German girl gets taste of India

German girl gets taste of India

Veronica Stritt clad in a saree, her favourite dress in Manjeshwar.

She was given three options — South America, Asia and Africa, out of which she chose India. In India, she chose Karnataka and in Karnataka, she chose Manjeshwar (Karnataka - Kerala border)!

Why Manjeshwar?

Well. Veronica studied in a school run by Pallottine priests in Germany. When she learnt that Pallottine sisters are serving in Manjeshwar, she immediately decided to come to Manjeshwar.

“All I knew was that there is poverty in India, which is unheard of in Europe. As I started searching the Internet, I was thrilled to know the diverse tradition and culture in India.
The ‘saree’ worn by Indian women too fascinated me,” Veronica recalled the day when she decided to come to India last year, sometime in September. In fact, Veronica is the first person in her family or among her relatives to visit India. Days after she landed in India, her family members, relatives and friends started sending her mails after mails enquiring about India! “Nearly 150 perople were interested to know more about India and I had to send replies to all their queries.” Interestingly, she could not witness biting poverty which she imagined before coming to India.

Speaking to City Herald just before she left Manjeshwar for Germany (after completing her one year stay in Manjeshwar), Veronica said she learnt a lot in India.

 “The people in India are very nice, they are friendly and polite... You can walk into anybody’s house at any point of time...” She said she was surprised to see many house doors open in the region. “In Germany, nobody’s doors will be kept open and you have to take appointment before visiting any house,” she said.

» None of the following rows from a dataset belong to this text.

References:
[Brohn 1975] Brohn, F.H.; Trager, W. Coenzyme A requirement of malaria parasites: enzymes of coenzyme A biosynthesis in normal duck erythrocytes and erythrocytes infected with Plasmodium lophurae (1975), Proc. Natl. Acad. Sci. USA, 72, 2456-2458.
[Nishimura 1983] Nishimura, N.; Kakimoto, T.; Chibata, I. Mechanism of coenzyme A biosynthesis by Sarcina lutea (1983), J. Ferment. Technol., 61, 95-99.
[Hoagland 1954] Hoagland, M.B.; Novelli, G.D. Biosynthesis of coenzyme A from phosphopantetheine from pantothenate (1954), J. Biol. Chem., 207, 767-773.
[Novelli 1953] Novelli, G.D. Enzymatic synthesis and structure of CoA (1953), Fed. Proc., 12, 675-681.
[Martin 1993] Martin, D.P.; Drueckhammer, D.G. Separate enzymes catalyze the final two steps of coenzyme A biosynthesis in Brevibacterium ammoniagenes: purification of pantetheine phosphate adenylyltransferase (1993), Biochem. Biophys. Res. Commun., 192, 1155-1161.
[Armengaud 2003] Armengaud, J.; Fernandez, B.; Chaumont, V.; Rollin-Genetet, F.; Finet, S.; Marchetti, C.; Myllykallio, H.; Vidaud, C.; Pellequer, J.L.; Gribaldo, S.; Forterre, P.; Gans, P. Identification, purification, and characterization of an eukaryotic-like phosphopantetheine adenylyltransferase (coenzyme A biosynthetic pathway) in the hyperthermophilic archaeon Pyrococcus abyssi (2003), J. Biol. Chem., 278, 31078-31087.
[Brown 2004] Brown, K.L.; Morris, V.K.; Izard, T. Rhombohedral crystals of Mycobacterium tuberculosis phosphopantetheine adenylyltransferase (2004), Acta Crystallogr. Sect. D, 60, 195-196.
[Takahashi 2004] Takahashi, H.; Inagaki, E.; Fujimoto, Y.; Kuroishi, C.; Nodake, Y.; Nakamura, Y.; Arisaka, F.; Yutani, K.; Kuramitsu, S.; Yokoyama, S.; Yamamoto, M.; Miyano, M.; Tahirov, T.H. Structure and implications for the thermal stability of phosphopantetheine adenylyltransferase from Thermus thermophilus (2004), Acta Crystallogr. Sect. D, 60, 97-104.
[Nalezkova 2005] Nalezkova, M.; de Groot, A.; Graf, M.; Gans, P.; Blanchard, L. Overexpression and purification of Pyrococcus abyssi phosphopantetheine adenylyltransferase from an optimized synthetic gene for NMR studies (2005), Protein Expr. Purif., 39, 296-306.
[Kang 2006] Kang, J.Y.; Lee, H.H.; Yoon, H.J.; Kim, H.S.; Suh, S.W. Overexpression, crystallization and preliminary X-ray crystallographic analysis of phosphopantetheine adenylyltransferase from Enterococcus faecalis (2006), Acta Crystallogr. Sect. F, 62, 1131-1133.
[Rubio 2008] Rubio, S.; Whitehead, L.; Larson, T.R.; Graham, I.A.; Rodriguez, P.L. The coenzyme a biosynthetic enzyme phosphopantetheine adenylyltransferase plays a crucial role in plant growth, salt/osmotic stress resistance, and seed lipid storage (2008), Plant Physiol., 148, 546-556.
[Timofeev 2012] Timofeev, V.; Smirnova, E.; Chupova, L.; Esipov, R.; Kuranova, I. X-ray study of the conformational changes in the molecule of phosphopantetheine adenylyltransferase from Mycobacterium tuberculosis during the catalyzed reaction (2012), Acta Crystallogr. Sect. D, 68, 1660-1670.
[Edwards 2011] Edwards, T.E.; Leibly, D.J.; Bhandari, J.; Statnekov, J.B.; Phan, I.; Dieterich, S.H.; Abendroth, J.; Staker, B.L.; Van Voorhis, W.C.; Myler, P.J.; Stewart, L.J. Structures of phosphopantetheine adenylyltransferase from Burkholderia pseudomallei (2011), Acta Crystallogr. Sect. F, 67, 1032-1037.
[Wubben 2010] Wubben, T.J.; Mesecar, A.D. Kinetic, thermodynamic, and structural insight into the mechanism of phosphopantetheine adenylyltransferase from Mycobacterium tuberculosis (2010), J. Mol. Biol., 404, 202-219.
[Yoon 2011] Yoon, H.J.; Kang, J.Y.; Mikami, B.; Lee, H.H.; Suh, S.W. Crystal structure of phosphopantetheine adenylyltransferase from Enterococcus faecalis in the ligand-unbound state and in complex with ATP and pantetheine (2011), Mol. Cells, 32, 431-435.
[de Jonge 2013] de Jonge, B.L.; Walkup, G.K.; Lahiri, S.D.; Huynh, H.; Neckermann, G.; Utley, L.; Nash, T.J.; Brock, J.; San Martin, M.; Kutschke, A.; Johnstone, M.; Laganas, V.; Hajec, L.; Gu, R.F.; Ni, H.; Chen, B.; Hutchings, K.; Holt, E.; McKinney, D.; Gao, N.; Livchak, S.; Thresher, J. Discovery of inhibitors of 4-phosphopantetheine adenylyltransferase (PPAT) to validate PPAT as a target for antibacterial therapy (2013), Antimicrob. Agents Chemother., 57, 6005-6015.
[Gupta 2019] Gupta, A.; Singh, P.K.; Iqbal, N.; Sharma, P.; Baraigya, H.R.; Kaur, P.; Umar, M.S.; Ahmad, F.; Sharma, A.; Owais, M.; Sharma, S.; Singh, T.P. Structural and binding studies of phosphopantetheine adenylyl transferase from Acinetobacter baumannii (2019), Biochim. Biophys. Acta, 1867, 537-547 .
[Podshivalov 2017] Podshivalov, D.; Timofeev, V.; Sidorov-Biryukov, D.; Kuranova, I. Virtual screening of selective inhibitors of phosphopantetheine adenylyltransferase from Mycobacterium tuberculosis (2017), Crystallogr. Rep., 62, 405-410 .
[Timofeev 2020] Timofeev, V.; Zhukhlistova, N.; Kuranova, I. Crystal packing of phosphopantetheine adenylyltransferase from Mycobacterium tuberculosis in two crystal modifications (2020), Crystallogr. Rep., 65, 84-90 .
[Gupta 2020] Gupta, A.; Singh, P.K.; Sharma, P.; Kaur, P.; Sharma, S.; Singh, T.P. Structural and biochemical studies of phosphopantetheine adenylyltransferase from Acinetobacter baumannii with dephospho-coenzyme A and coenzyme A (2020), Int. J. Biol. Macromol., 142, 181-190 .
[Mondal 2018] Mondal, A.; Chatterjee, R.; Datta, S. Umbrella sampling and X-ray crystallographic analysis unveil an Arg-Asp gate facilitating inhibitor binding inside phosphopantetheine adenylyltransferase allosteric cleft (2018), J. Phys. Chem. B, 122, 1551-1559 .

Of course, she was little unhappy with the auto drivers as quite a few of them cheated her by demanding much more than the actual fare, she quips.

Language problem

Though initially Veronica found it difficult to communicate with the localites and students (most of whom speak either in Malayalam or Kannada), School Correspondent Fr Harold Mascarenhas and faculty members helped her to communicate with whomever she wanted to communicate.

Indian food

It took some time for Veronica to get adjusted to Indian food.  But, very soon, she started liking Indian food and paraathas, naan and chapathis have become her favourites. She said that she also liked biriyani and egg curry.

In fact, she tasted rice for the first time in her life in India. She was so impressed by the Indian spices, she has carried a huge quanitity of chilli powder, cumin seeds, turmeric and many other spices, which she said are very expensive in Germany.

Indian experience

During her one-year stay in India, she also visited Mysore, Bangalore, Murudeshwar, Honnavar, Goa, Madurai, Vailankani, Trichy and Sri Lanka.

With the Indian experience in teaching, Veronica is planning to take up a 5 year course in education (teachers’ training) as she is keen to take up teaching as her profession.
Would you like to visit India, if you get another chance? “Without any second thought,” she smiles.

Who are Pallottines?

The Society of the Catholic Apostolate better known as the Pallottines are a Society of Apostolic Life within the Roman Catholic Church, founded in 1835 as SAC, Societas Apostolatus Catholici, by the Roman priest St Vincent Pallotti.

Pallottines are part of the Union of Catholic Apostolate and are in 45 countries on six continents. The Pallottines administer one of the largest churches in the world, Basilica of Our Lady of Peace of Yamoussoukro in Côte d’Ivoire.